Task objective: Where does the string "beta" occur in the records? Copy each line that holds it.

Data for this task:
Phenylalanine, tyrosine and tryptophan biosynthesis in Aequorivita sublithincola (strain DSM 14238 / LMG 21431 / ACAM 643 / 9-3)
Subsystem of Path2Models BMID000000142347, a genome-scale metabolic model of Aequorivita sublithincola (strain DSM 14238 / LMG 21431 / ACAM 643 / 9-3). It holds 27 reactions and 19 genes.
The model assigns no subsystems; reactions are grouped by the KEGG pathway of their KEGG reaction. Arrows are two-way because the pipeline did not curate directions.

reaction | equation | compartment | EC | gene rule | PMID
MNXR5139_i: L-serine hydro-lyase [adding 1-C-(indol-3-yl)glycerol 3-phosphate; L-tryptophan and glyceraldehyde-3-phosphate-forming] | H2O + D-glyceraldehyde 3-phosphate + L-tryptophan zwitterion <=> L-serine + (1S,2R)-1-C-(indol-3-yl)glycerol 3-phosphate(2-) | intracellular | 4.2.1.20 | Aeqsu_0648 or Aeqsu_0649 | -
MNXR5141_i: (1S,2R)-1-C-(indol-3-yl)glycerol 3-phosphate D-glyceraldehyde-3-phosphate-lyase | indole + D-glyceraldehyde 3-phosphate <=> (1S,2R)-1-C-(indol-3-yl)glycerol 3-phosphate(2-) | intracellular | 4.1.2.8, 4.2.1.20 | Aeqsu_0649 | -
MNXR3091_i: 1-(2-Carboxyphenylamino)-1-deoxy-D-ribulose-5-phosphate carboxy-lyase(cyclizing) | H(+) + 1-(2-carboxylatophenylamino)-1-deoxy-D-ribulose 5-phosphate(3-) <=> CO(2) + H2O + (1S,2R)-1-C-(indol-3-yl)glycerol 3-phosphate(2-) | intracellular | 4.1.1.48 | Aeqsu_0646 | -
MNXR4404_i: prephenate hydro-lyase (decarboxylating; phenylpyruvate-forming) | H(+) + prephenate <=> CO(2) + H2O + keto-phenylpyruvate | intracellular | 1.3.1.12, 4.2.1.51, 4.2.1.91 | Aeqsu_1847 | -
MNXR8552_i: L-arogenate hydro-lyase (decarboxylating; L-phenylalanine-forming) | H(+) + L-arogenate(1-) <=> CO(2) + H2O + L-phenylalanine | intracellular | 4.2.1.51, 4.2.1.91 | Aeqsu_1847 | -
MNXR32168_i: L-Phenylalanine:2-oxoglutarate aminotransferase | 2-oxoglutarate + L-phenylalanine <=> keto-phenylpyruvate + L-glutamate | intracellular | 2.6.1.1, 2.6.1.24, 2.6.1.42, 2.6.1.5, 2.6.1.57, 2.6.1.58, 2.6.1.60, 2.6.1.7, 2.6.1.9 | Aeqsu_2665 or Aeqsu_0451 or Aeqsu_0519 | -
MNXR32524_i: L-tyrosine:2-oxoglutarate aminotransferase | 2-oxoglutarate + L-tyrosine zwitterion <=> 3-(4-hydroxyphenyl)pyruvate + L-glutamate | intracellular | 2.6.1.1, 2.6.1.5, 2.6.1.57, 2.6.1.9 | Aeqsu_0451 or Aeqsu_0519 or Aeqsu_2665 | -
MNXR14134_i: L-Tyrosine:oxygen oxidoreductase (deaminating) | H(+) + H2O + dioxygen + L-tyrosine zwitterion <=> H(+) + NH4(+) + 3-(4-hydroxyphenyl)pyruvate + hydrogen peroxide | intracellular | 1.4.3.2 | Aeqsu_0451 or Aeqsu_0519 or Aeqsu_2665 | -
MNXR18726_i: L-tyrosine:pyruvate aminotransferase | pyruvate + L-tyrosine zwitterion <=> 3-(4-hydroxyphenyl)pyruvate + L-alanine zwitterion | intracellular | 2.6.1.58 | Aeqsu_0451 or Aeqsu_0519 or Aeqsu_2665 | -
MNXR8072_i: L-phenylalanine:pyruvate aminotransferase | pyruvate + L-phenylalanine <=> keto-phenylpyruvate + L-alanine zwitterion | intracellular | 2.6.1.58 | Aeqsu_0451 or Aeqsu_0519 or Aeqsu_2665 | -
MNXR7121_i: L-phenylalanine:NAD+ oxidoreductase (deaminating) | H2O + NAD(+) + L-phenylalanine <=> H(+) + NADH(2-) + NH4(+) + keto-phenylpyruvate | intracellular | 1.4.1.20, 1.4.1.9 | Aeqsu_0451 or Aeqsu_0519 or Aeqsu_2665 | -
MNXR56274_i: shikimate:NAD+ 3-oxidoreductase | H(+) + NADH(2-) + 3-Dehydroshikimate <=> shikimate + NAD(+) | intracellular | 1.1.1.-, 1.1.1.25, 1.1.1.282 | Aeqsu_2288 | -
MNXR4842_i: ATP:shikimate 3-phosphotransferase | H(+) + 3-phosphoshikimate + ADP <=> ATP + shikimate | intracellular | 2.7.1.71 | Aeqsu_0291 | -
MNXR55917_i: Shikimate:NADP+ 3-oxidoreductase | H(+) + NADPH + 3-Dehydroshikimate <=> NADP(+) + shikimate | intracellular | 1.1.1.25, 1.1.1.282 | Aeqsu_2288 | -
MNXR59365_i: Shikimate:pyrroloquinoline-quinone 3-oxidoreductase | 3-Dehydroshikimate + pyrroloquinoline quinol(3-) <=> pyrroloquinoline quinone + shikimate | intracellular | 1.1.5.8, 1.1.99.25 | Aeqsu_2288 | -
MNXR729_i: chorismate pyruvate-lyase (amino-accepting; anthranilate-forming) | H(+) + anthranilate + H2O + pyruvate <=> NH4(+) + chorismate(2-) | intracellular | 4.1.3.27 | Aeqsu_0643 or Aeqsu_0644 | -
MNXR1160_i: 5-O-(1-Carboxyvinyl)-3-phosphoshikimate phosphate-lyase (chorismate-forming) | chorismate(2-) + phosphate <=> 5-O-(1-carboxylatovinyl)-3-phosphonatoshikimate | intracellular | 4.2.3.5 | Aeqsu_2732 | -
MNXR4464_i: Phosphoenolpyruvate:3-phosphoshikimate 5-O-(1-carboxyvinyl)-transferase | 3-phosphoshikimate + phosphoenolpyruvate <=> 5-O-(1-carboxylatovinyl)-3-phosphonatoshikimate + phosphate | intracellular | 2.5.1.19 | Aeqsu_1855 | -
MNXR32743_i: Chorismate pyruvate-lyase (amino-accepting) | H(+) + anthranilate + pyruvate + L-glutamate <=> chorismate(2-) + L-glutamine zwitterion | intracellular | 4.1.3.27 | Aeqsu_0643 or Aeqsu_0644 | -
MNXR1159_i: Chorismate pyruvatemutase | chorismate(2-) <=> prephenate | intracellular | 5.4.99.5 | Aeqsu_1848 | -
MNXR10200_i: L-Phenylalanine:oxygen oxidoreductase (deaminating) | H2O + dioxygen + L-phenylalanine <=> NH4(+) + keto-phenylpyruvate + hydrogen peroxide | intracellular | 1.4.3.2 | Aeqsu_0451 or Aeqsu_0519 or Aeqsu_2665 | -
MNXR4243_i: L-Phenylalanine,tetrahydrobiopterin:oxygen oxidoreductase (4-hydroxylating) | 5,6,7,8-tetrahydrobiopterin + dioxygen + L-phenylalanine <=> H2O + D-erythro-7,8-dihydrobiopterin + L-tyrosine zwitterion | intracellular | 1.14.16.1 | Aeqsu_1773 | -
MNXR5140_i: L-serine hydro-lyase (adding indole; L-tryptophan-forming) | H2O + L-tryptophan zwitterion <=> indole + L-serine | intracellular | 4.2.1.122, 4.2.1.20 | Aeqsu_0648 or Aeqsu_0649 | -
MNXR55047_i: N-(5-Phospho-D-ribosyl)anthranilate:pyrophosphate phosphoribosyl-transferase | anthranilate + 5-phosphoribosyl diphosphate <=> diphosphate(3-) + N-(5-phosphonato-beta-D-ribosyl)anthranilate | intracellular | 2.4.2.18 | Aeqsu_0645 | -
MNXR4422_i: N-(5-Phospho-beta-D-ribosyl)anthranilate ketol-isomerase | N-(5-phosphonato-beta-D-ribosyl)anthranilate <=> 1-(2-carboxylatophenylamino)-1-deoxy-D-ribulose 5-phosphate(3-) | intracellular | 5.3.1.24 | Aeqsu_0647 | -
MNXR55233_i: 3-Dehydroquinate hydro-lyase | H2O + 3-Dehydroshikimate <=> (-)-3-dehydroquinate | intracellular | 4.2.1.10 | Aeqsu_2620 | -
MNXR1594_i: 2-Dehydro-3-deoxy-D-arabino-heptonate 7-phosphate phosphate-lyase (cyclyzing) | (-)-3-dehydroquinate + phosphate <=> 7-phospho-2-dehydro-3-deoxy-D-arabino-heptonate | intracellular | 4.2.3.4, 4.6.1.3 | Aeqsu_2641 | -
Genes: 709991.5.peg.975, 709991.5.peg.1568, 709991.5.peg.2983, 709991.5.peg.1429, 709991.5.peg.918, 709991.5.peg.1672, 709991.5.peg.1950, 709991.5.peg.296, 709991.5.peg.984, 709991.5.peg.973, 709991.5.peg.3234, 709991.5.peg.3209, 709991.5.peg.130, 709991.5.peg.1430, 709991.5.peg.1426, 709991.5.peg.1428, 709991.5.peg.1425, 709991.5.peg.3768, 709991.5.peg.3434, 709991.5.peg.2318, 709991.5.peg.3525, 709991.5.peg.148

Output:
MNXR55047_i: N-(5-Phospho-D-ribosyl)anthranilate:pyrophosphate phosphoribosyl-transferase | anthranilate + 5-phosphoribosyl diphosphate <=> diphosphate(3-) + N-(5-phosphonato-beta-D-ribosyl)anthranilate | intracellular | 2.4.2.18 | Aeqsu_0645 | -
MNXR4422_i: N-(5-Phospho-beta-D-ribosyl)anthranilate ketol-isomerase | N-(5-phosphonato-beta-D-ribosyl)anthranilate <=> 1-(2-carboxylatophenylamino)-1-deoxy-D-ribulose 5-phosphate(3-) | intracellular | 5.3.1.24 | Aeqsu_0647 | -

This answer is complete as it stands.